2702.464 (emmamglass/bacterialvaginosis_interactions): Thiamine metabolism
Organism: Gardnerella vaginalis
7 reactions and 5 genes.
The model file names no subsystems; reactions are grouped by the subsystem or pathway that their identifiers have in BiGG, VMH, KEGG or MetaCyc.

1. Hydroxyethylthiazole Kinase, EC 2.7.1.50
   4-Methyl-5--2-hydroxyethyl-thiazole + ATP <-> 4-Methyl-5--2-phosphoethyl-thiazole + ADP + H+  (cytosol)
   Genes: gva:HMPREF0424_1158

2. Hydroxymethylpyrimidine Kinase (Phosphorylating), EC 2.7.1.49
   Toxopyrimidine + ATP <-> ADP + H+ + 4-Amino-5-phosphomethyl-2-methylpyrimidine  (cytosol)
   Genes: gva:HMPREF0424_1159

3. Hydroxymethylpyrimidine Phosphokinase, EC 2.7.4.7
   4-Amino-5-phosphomethyl-2-methylpyrimidine + ATP <-> 4-Amino-2-methyl-5-diphosphomethylpyrimidine + ADP  (cytosol)
   Genes: gva:HMPREF0424_1159

4. glycine oxidase, EC 1.4.3.19
   Glycine -> Iminoglycine + 2 H+  (cytosol)
   Genes: gva:HMPREF0424_1286

5. Rxnqt-4191.D, EC 3.1.3.-, 3.1.3.100, 3.1.3.2
   Thiamine phosphate + H2O -> Thiamin + Phosphate + H+  (cytosol)
   Genes: psuu:Psuf_007680

6. Thiamine Pyrophosphokinase, EC 2.7.6.2
   ATP + Thiamin <-> AMP + TPP + H+  (cytosol)
   Genes: gva:HMPREF0424_0473

7. Thiamin Diphosphate Phosphohydrolase, EC 3.6.1.15
   TPP + H2O <-> Phosphate + H+ + Thiamine phosphate  (cytosol)
   Genes: psuu:Psuf_007680
EMBL GEMs Eubacterium yurii subsp margaretiae ATCC 43715: Transport, Outer Membrane Porin
Organism: Eubacterium yurii subsp margaretiae ATCC 43715
54 reactions and 3 genes.
The model file names no subsystems; reactions are grouped by the subsystem or pathway that their identifiers have in BiGG, VMH, KEGG or MetaCyc.

1. LalaDgluMdapDala (pentapeptide) transport via diffusion (extracellular to periplasm)
   L-alanine-D-glutamate-meso-2,6-diaminoheptanedioate-D-alanine [extracellular space] ⇌ L-alanine-D-glutamate-meso-2,6-diaminoheptanedioate-D-alanine [periplasm]

2. Acetate transport via diffusion (extracellular to periplasm)
   Acetate [extracellular space] ⇌ Acetate [periplasm]
   Genes: WP_005365055.1

3. Adenine transport via diffusion (extracellular to periplasm)
   Adenine [extracellular space] ⇌ Adenine [periplasm]

4. D-alanyl-D-alanine (DalaDala) transport via diffusion (extracellular to periplasm)
   D-Alanyl-D-alanine [extracellular space] ⇌ D-Alanyl-D-alanine [periplasm]

5. GlcNAc-anhMurNAc transport via diffusion (extracellular to periplasm)
   N-Acetyl-D-glucosamine(anhydrous)N-Acetylmuramic acid [extracellular space] ⇌ N-Acetyl-D-glucosamine(anhydrous)N-Acetylmuramic acid [periplasm]

6. L-arginine transport via diffusion (extracellular to periplasm)
   L-Arginine [extracellular space] ⇌ L-Arginine [periplasm]

7. L-aspartate transport via diffusion (extracellular to periplasm)
   L-Aspartate [extracellular space] ⇌ L-Aspartate [periplasm]

8. Butyrate transport via diffusion (extracellular to periplasm)
   Butyrate (n-C4:0) [extracellular space] ⇌ Butyrate (n-C4:0) [periplasm]
   Genes: WP_005365055.1

9. Calcium (Ca+2) transport via diffusion (extracellular to periplasm), EC 3.6.3.8
   Calcium [extracellular space] ⇌ Calcium [periplasm]
   Genes: WP_005365055.1

10. Cadmium (Cd+2) transport via diffusion (extracellular to periplasm)
   Cadmium [extracellular space] ⇌ Cadmium [periplasm]
   Genes: WP_005365055.1

11. Choline transport via diffusion (extracellular to periplasm)
   Choline [extracellular space] ⇌ Choline [periplasm]

12. Chloride (Cl-1) transport via diffusion (extracellular to periplasm)
   Chloride [extracellular space] ⇌ Chloride [periplasm]
   Genes: WP_005365055.1

13. CO2 transport via diffusion (extracellular to periplasm)
   CO2 [extracellular space] ⇌ CO2 [periplasm]
   Genes: WP_005365055.1

14. Cobalt (Co+2) transport via diffusion (extracellular to periplasm)
   Co2+ [extracellular space] ⇌ Co2+ [periplasm]
   Genes: WP_005365055.1

15. L-carnitine transport via diffusion (extracellular to periplasm)
   L-Carnitine [extracellular space] ⇌ L-Carnitine [periplasm]

16. Copper (Cu+2) transport via diffusion (extracellular to periplasm)
   Cu2+ [extracellular space] ⇌ Cu2+ [periplasm]
   Genes: WP_005365055.1

17. D-Alanine transport via diffusion (extracellular to periplasm)
   D-Alanine [extracellular space] ⇌ D-Alanine [periplasm]

18. Ethanol transport via diffusion (extracellular to periplasm)
   Ethanol [extracellular space] ⇌ Ethanol [periplasm]
   Genes: WP_005365055.1

19. Iron (II) transport via diffusion (extracellular to periplasm)
   Fe2+ [extracellular space] ⇌ Fe2+ [periplasm]
   Genes: WP_005365055.1

20. Iron (III) transport via diffusion (extracellular to periplasm)
   Fe3+ [extracellular space] ⇌ Fe3+ [periplasm]
   Genes: WP_005365055.1

21. Formate transport via diffusion (extracellular to periplasm)
   Formate [extracellular space] ⇌ Formate [periplasm]
   Genes: WP_005365055.1

22. Glycero-3-phosphocholine transport via diffusion (extracellular to periplasm)
   Sn-Glycero-3-phosphocholine [extracellular space] ⇌ Sn-Glycero-3-phosphocholine [periplasm]

23. Gamma-butyrobetaine transport via diffusion (extracellular to periplasm)
   Gamma-butyrobetaine [extracellular space] ⇌ Gamma-butyrobetaine [periplasm]

24. D-glucuronat transport via diffusion (extracellular to periplasm)
   D-Glucuronate [extracellular space] ⇌ D-Glucuronate [periplasm]
   Genes: WP_005365055.1

25. Glycerol transport via diffusion (extracellular to periplasm)
   Glycerol [extracellular space] ⇌ Glycerol [periplasm]
   Genes: WP_005365055.1

26. H2O transport via diffusion (extracellular to periplasm)
   H2O [extracellular space] ⇌ H2O [periplasm]
   Genes: WP_005365055.1 or WP_005365766.1 or WP_005365767.1 or spontaneous

27. Hydrogen transport via diffusion (extracellular to periplasm)
   H2 [extracellular space] ⇌ H2 [periplasm]
   Genes: WP_005365055.1

28. L-histidine transport via diffusion (extracellular to periplasm)
   L-Histidine [extracellular space] ⇌ L-Histidine [periplasm]

29. Proton transport via diffusion (extracellular to periplasm)
   H+ [extracellular space] ⇌ H+ [periplasm]
   Genes: WP_005365055.1

30. Hypoxanthine transport via diffusion (extracellular to periplasm)
   Hypoxanthine [extracellular space] ⇌ Hypoxanthine [periplasm]
   Genes: WP_005365055.1

31. L-isoleucine transport via diffusion (extracellular to periplasm)
   L-Isoleucine [extracellular space] ⇌ L-Isoleucine [periplasm]
   Genes: WP_005365055.1

32. Potassium transport via diffusion (extracellular to periplasm)
   Potassium [extracellular space] ⇌ Potassium [periplasm]
   Genes: WP_005365055.1

33. L-leucine transport via diffusion (extracellular to periplasm)
   L-Leucine [extracellular space] ⇌ L-Leucine [periplasm]
   Genes: WP_005365055.1

34. Melibiose transport via diffusion (extracellular to periplasm)
   Melibiose [extracellular space] ⇌ Melibiose [periplasm]

35. Methanol transport via diffusion (extracellular to periplasm)
   Methanol [extracellular space] ⇌ Methanol [periplasm]
   Genes: WP_005365055.1

36. Magnesium (Mg+2) transport via diffusion (extracellular to periplasm)
   Magnesium [extracellular space] ⇌ Magnesium [periplasm]
   Genes: WP_005365055.1

37. Manganese (Mn+2) transport via diffusion (extracellular to periplasm)
   Mn2+ [extracellular space] ⇌ Mn2+ [periplasm]
   Genes: WP_005365055.1

38. Nitrious oxide transport via diffusion (extracellular to periplasm)
   Nitrous oxide [extracellular space] ⇌ Nitrous oxide [periplasm]

39. Sodium transport via diffusion (extracellular to periplasm)
   Sodium [extracellular space] ⇌ Sodium [periplasm]
   Genes: WP_005365055.1

40. Ammonia transport via diffusion (extracellular to periplasm)
   Ammonium [extracellular space] ⇌ Ammonium [periplasm]
   Genes: WP_005365055.1 or spontaneous

41. Nickel transport via diffusion (extracellular to periplasm)
   Nickel [extracellular space] ⇌ Nickel [periplasm]
   Genes: WP_005365055.1

42. Nitrite transport via diffusion (extracellular to periplasm)
   Nitrite [extracellular space] ⇌ Nitrite [periplasm]
   Genes: WP_005365055.1

43. Nitrate transport via diffusion (extracellular to periplasm)
   Nitrate [extracellular space] ⇌ Nitrate [periplasm]
   Genes: WP_005365055.1

44. Phosphate transport via diffusion (extracellular to periplasm)
   Phosphate [extracellular space] ⇌ Phosphate [periplasm]
   Genes: WP_005365055.1

45. Propionate transport via diffusion
   Propionate (n-C3:0) [extracellular space] ⇌ Propionate (n-C3:0) [periplasm]
   Genes: WP_005365055.1

46. Pyruvate transport via diffusion (extracellular to periplasm)
   Pyruvate [extracellular space] ⇌ Pyruvate [periplasm]
   Genes: WP_005365055.1

47. Ribose transport via diffusion (extracellular to periplasm)
   D-Ribose [extracellular space] ⇌ D-Ribose [periplasm]

48. L-serine transport via diffusion (extracellular to periplasm)
   L-Serine [extracellular space] ⇌ L-Serine [periplasm]

49. Sulfate transport via diffusion (extracellular to periplasm)
   Sulfate [extracellular space] ⇌ Sulfate [periplasm]
   Genes: WP_005365055.1

50. Sucrose transport transport via diffusion (extracellular to periplasm)
   Sucrose [extracellular space] ⇌ Sucrose [periplasm]

51. Sucrose transport via permease
   Sucrose [periplasm] → Sucrose [cytosol]

52. L-threonine transport via diffusion (extracellular to periplasm)
   L-Threonine [extracellular space] ⇌ L-Threonine [periplasm]

53. L-valine transport via diffusion (extracellular to periplasm)
   L-Valine [extracellular space] ⇌ L-Valine [periplasm]
   Genes: WP_005365055.1

54. Zinc (Zn+2) transport via diffusion (extracellular to periplasm)
   Zinc [extracellular space] ⇌ Zinc [periplasm]
   Genes: WP_005365055.1
CMP-N-acetylneuraminate biosynthesis I (eukaryotes) in Brevundimonas naejangsanensis
Subsystem of Brevundimonas-naejangsanensis (paromita98/RECONSTRUCTION-OF-GENOME-SCALE-METABOLIC-MODEL), a genome-scale metabolic model of Brevundimonas naejangsanensis. It holds 5 reactions and 1 gene.

reaction | equation | compartment | EC | gene rule | PMID
N-Acetylneuraminate 9-phosphate phosphohydrolase | H2O + N-Acetylneuraminate 9-phosphate -> Phosphate + H+ + Neu5Ac | cytosol | 3.1.3.29 | NZ_CP032707_1_1583715_1583035 | -
N-Acylneuraminate-9-phosphate phosphohydrolase | H2O + N-Acylneuraminate 9-phosphate -> Phosphate + H+ + N-Acylneuraminate | cytosol | 3.1.3.29 | NZ_CP032707_1_1583715_1583035 | -
N-Acetylneuraminate 9-phosphate phosphohydrolase | H2O + N-Acetylneuraminate 9-phosphate -> Phosphate + H+ + 5-acetamido-3,5-dideoxy-D-glycero-alpha-D-galacto-non-2-ulopyranosonate | cytosol | 3.1.3.29 | NZ_CP032707_1_1583715_1583035 | -
N-Acetylneuraminate 9-phosphate phosphohydrolase | H2O + N-Acetylneuraminate 9-phosphate -> Phosphate + H+ + 5-acetamido-3,5-dideoxy-D-glycero-beta-D-galacto-non-2-ulopyranosonate | cytosol | 3.1.3.29 | NZ_CP032707_1_1583715_1583035 | -
N-acetylneuraminate-9-phosphatase | H2O + N-Acetylneuraminate 9-phosphate -> Phosphate + H+ + 5-Acetamido-3,5-dideoxy-D-glycero-D-galacto-2-nonulosonic acid | cytosol | 3.1.3.29 | NZ_CP032707_1_1583715_1583035 | -
Degradation of aromatic compounds - Listeria monocytogenes 10403S (serotype 1/2a)
KEGG pathway lmt01220
Organism: Listeria monocytogenes 10403S (serotype 1/2a) (Prokaryotes > Bacteria > Bacilli > Listeria)
Class: Pathway map

Microorganisms are known to be capable of degrading diverse chemical substances including man-made chemicals in the environment that are mostly aromatic compounds. This diagram illustrates combination patterns of reaction modules for biodegradation of aromatic compounds, consisting of three main types of ring dihydroxylation modules, followed by meta- or ortho-cleavage modules, together with an optional preprocessing module for converting methyl group to carboxyl group on the aromatic ring.

## Reactions
- Catechol => 2-Hydroxymuconate semialdehyde. Catechol + Oxygen <=> 2-Hydroxymuconate semialdehyde (R00816, EC 1.13.11.2). Catalysed by catechol 2,3-dioxygenase: LMRG_00333.
- 2-Hydroxymuconate <=> gamma-Oxalocrotonate (R03966, EC 5.3.2.6). Catalysed by 4-oxalocrotonate tautomerase: LMRG_02705.
- Acetaldehyde => Acetyl-CoA. Acetaldehyde + CoA + NAD+ <=> Acetyl-CoA + NADH + H+ (R00228, EC 1.2.1.10). Catalysed by acetaldehyde dehydrogenase / alcohol dehydrogenase: LMRG_01332.
- 4-Methylcatechol => 2-Hydroxy-5-methyl-cis,cis-muconic semialdehyde. 4-Methylcatechol + Oxygen <=> 2-Hydroxy-5-methyl-cis,cis-muconic semialdehyde (R05295, EC 1.13.11.2). Catalysed by catechol 2,3-dioxygenase: LMRG_00333.
- 2-Hydroxy-5-methyl-cis,cis-muconate <=> 2-Oxo-5-methyl-cis-muconate (R05389, EC 5.3.2.6). Catalysed by 4-oxalocrotonate tautomerase: LMRG_02705.
- 2,3-Dihydroxytoluene => 2-Hydroxy-6-keto-2,4-heptadienoate. 2,3-Dihydroxytoluene + Oxygen <=> 2-Hydroxy-6-keto-2,4-heptadienoate (R04089, EC 1.13.11.2). Catalysed by catechol 2,3-dioxygenase: LMRG_00333.
- 3-Vinylcatechol => 2-Hydroxy-6-oxoocta-2,4,7-trienoate. 3-Vinylcatechol + Oxygen <=> 2-Hydroxy-6-oxoocta-2,4,7-trienoate (R05404, EC 1.13.11.2). Catalysed by catechol 2,3-dioxygenase: LMRG_00333.
- 1-Hydroxymethylnaphthalene => 1-Naphthaldehyde. 1-Hydroxymethylnaphthalene + NAD+ <=> 1-Naphthaldehyde + NADH + H+ (R06917, EC 1.1.1.1). Catalysed by acetaldehyde dehydrogenase / alcohol dehydrogenase: LMRG_01332.
- (2-Naphthyl)methanol => 2-Naphthaldehyde. (2-Naphthyl)methanol + NAD+ <=> 2-Naphthaldehyde + NADH + H+ (R06927, EC 1.1.1.1). Catalysed by acetaldehyde dehydrogenase / alcohol dehydrogenase: LMRG_01332.
XYL3abc: Xylotriose ABC transport | ATP [cytosol] + H2O [cytosol] + Xylotriose [extracellular space] → ADP [cytosol] + H+ [cytosol] + Phosphate [cytosol] + Xylotriose [cytosol] | several | - | - | -
XYLabc: D-xylose transport via ABC system | ATP [cytosol] + H2O [cytosol] + D-Xylose [extracellular space] → ADP [cytosol] + H+ [cytosol] + Phosphate [cytosol] + D-Xylose [cytosol] | several | - | NC_014371_1_1019 | -
XYLANabc: Oligo-xylan ABC transport | ATP [cytosol] + H2O [cytosol] + Xylan (4 backbone units, 1 glcur side chain) [extracellular space] → ADP [cytosol] + H+ [cytosol] + Phosphate [cytosol] + Xylan (4 backbone units, 1 glcur side chain) [cytosol] | several | - | - | -
XYLBabc: Xylobiose ABC transport | ATP [cytosol] + H2O [cytosol] + Xylobiose [extracellular space] → ADP [cytosol] + H+ [cytosol] + Phosphate [cytosol] + Xylobiose [cytosol] | several | - | - | -
TYRt2r: L tyrosine reversible transport via proton symport | H+ [extracellular space] + L-Tyrosine [extracellular space] ⇌ H+ [cytosol] + L-Tyrosine [cytosol] | several | - | - | -
ACTNabc: Acetoin transport via ABC system | ATP [cytosol] + H2O [cytosol] + R Acetoin [extracellular space] → ADP [cytosol] + H+ [cytosol] + Phosphate [cytosol] + R Acetoin [cytosol] | several | - | NC_014370_1_1177 and NC_014370_1_564 | -
ACTNabc1: Acetoin efflux  via ABC system | ATP [cytosol] + H2O [cytosol] + R Acetoin [cytosol] → ADP [cytosol] + H+ [cytosol] + Phosphate [cytosol] + R Acetoin [extracellular space] | several | - | NC_014370_1_1177 and NC_014370_1_564 | -
ZN2t4: Zinc transport out via antiport | Zinc [cytosol] + H+ [extracellular space] + Potassium [extracellular space] → H+ [cytosol] + Potassium [cytosol] + Zinc [extracellular space] | several | - | NC_014371_1_301 | -
ZNabc: Zinc transport via ABC system | ATP [cytosol] + H2O [cytosol] + Zinc [extracellular space] → ADP [cytosol] + H+ [cytosol] + Phosphate [cytosol] + Zinc [cytosol] | several | 3.6.3.5 | NC_014371_1_1019 or NC_014371_1_215 | -
Phenylalanine metabolism in Sphingomonas taxi
Subsystem of KBase model GCF_000764535.1, a genome-scale metabolic model of Sphingomonas taxi. It holds 7 reactions and 6 genes.
The model file names no subsystems; reactions are grouped by the subsystem or pathway that their identifiers have in BiGG, VMH, KEGG or MetaCyc.

reaction | equation | compartment | EC | gene rule | PMID
rxn02416_c0: 3-(2-hydroxyphenyl)propanoate,NADH2:oxygen oxidoreductase(3-hydroxylating) | NADH + O2 + H+ + Melilotate -> H2O + NAD + 2,3-Dihydroxyphenylpropanoate | cytosol | 1.14.13.4 | MC45_RS16560 | -
rxn01315_c0: L-Phenylalanine,tetrahydrobiopterin:oxygen oxidoreductase (4-hydroxylating) | O2 + L-Phenylalanine + Tetrahydrobiopterin -> H2O + L-Tyrosine + Dihydrobiopterin | cytosol | 1.14.16.1 | MC45_RS11050 | -
rxn04750_c0: (S)-3-hydroxyacyl-CoA:NAD+ oxidoreductase | NAD + 4 H+ + (3S)-3-Hydroxyadipyl-CoA <-> NADH + 3-Oxoadipyl-CoA | cytosol | 1.1.1.157, 1.1.1.35 | MC45_RS00690 and MC45_RS05165 | -
rxn04602_c0: (2E)-3-(3-hydroxyphenyl)prop-2-enoate,NADH:oxygen oxidoreductase (2-hydroxylating) | NADH + O2 + H+ + 3-Coumaric acid -> H2O + NAD + 2,3-dihydroxicinnamic acid | cytosol | 1.14.13.127 | MC45_RS16560 | -
rxn04601_c0: 3-(3-hydroxyphenyl)propanoate,NADH:oxygen oxidoreductase (2-hydroxylating) | NADH + O2 + H+ + Dihydro-3-coumaric acid -> H2O + NAD + 2,3-Dihydroxyphenylpropanoate | cytosol | 1.14.13.127 | MC45_RS16560 | -
rxn00493_c0: L-Phenylalanine:2-oxoglutarate aminotransferase | 2-Oxoglutarate + L-Phenylalanine <-> L-Glutamate + Phenylpyruvate | cytosol | 2.6.1.1, 2.6.1.5, 2.6.1.57 | MC45_RS14300 | -
rxn00999_c0: Phenylpyruvate:oxygen oxidoreductase (hydroxylating,decarboxylating) | O2 + Phenylpyruvate -> CO2 + 2-Hydroxyphenylacetate | cytosol | 1.13.11.27 | MC45_RS15280 | -

Genes: MC45_RS16560, MC45_RS15280, MC45_RS11050, MC45_RS00690, MC45_RS05165, MC45_RS14300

→ What you need to do:
Out of the data above, transcribe exactly and only the lines starting with the line that has "47. Ribose transport" and going on through the line that has "H+ + Neu5Ac", both included.

→ Response:
47. Ribose transport via diffusion (extracellular to periplasm)
   D-Ribose [extracellular space] ⇌ D-Ribose [periplasm]

48. L-serine transport via diffusion (extracellular to periplasm)
   L-Serine [extracellular space] ⇌ L-Serine [periplasm]

49. Sulfate transport via diffusion (extracellular to periplasm)
   Sulfate [extracellular space] ⇌ Sulfate [periplasm]
   Genes: WP_005365055.1

50. Sucrose transport transport via diffusion (extracellular to periplasm)
   Sucrose [extracellular space] ⇌ Sucrose [periplasm]

51. Sucrose transport via permease
   Sucrose [periplasm] → Sucrose [cytosol]

52. L-threonine transport via diffusion (extracellular to periplasm)
   L-Threonine [extracellular space] ⇌ L-Threonine [periplasm]

53. L-valine transport via diffusion (extracellular to periplasm)
   L-Valine [extracellular space] ⇌ L-Valine [periplasm]
   Genes: WP_005365055.1

54. Zinc (Zn+2) transport via diffusion (extracellular to periplasm)
   Zinc [extracellular space] ⇌ Zinc [periplasm]
   Genes: WP_005365055.1
CMP-N-acetylneuraminate biosynthesis I (eukaryotes) in Brevundimonas naejangsanensis
Subsystem of Brevundimonas-naejangsanensis (paromita98/RECONSTRUCTION-OF-GENOME-SCALE-METABOLIC-MODEL), a genome-scale metabolic model of Brevundimonas naejangsanensis. It holds 5 reactions and 1 gene.

reaction | equation | compartment | EC | gene rule | PMID
N-Acetylneuraminate 9-phosphate phosphohydrolase | H2O + N-Acetylneuraminate 9-phosphate -> Phosphate + H+ + Neu5Ac | cytosol | 3.1.3.29 | NZ_CP032707_1_1583715_1583035 | -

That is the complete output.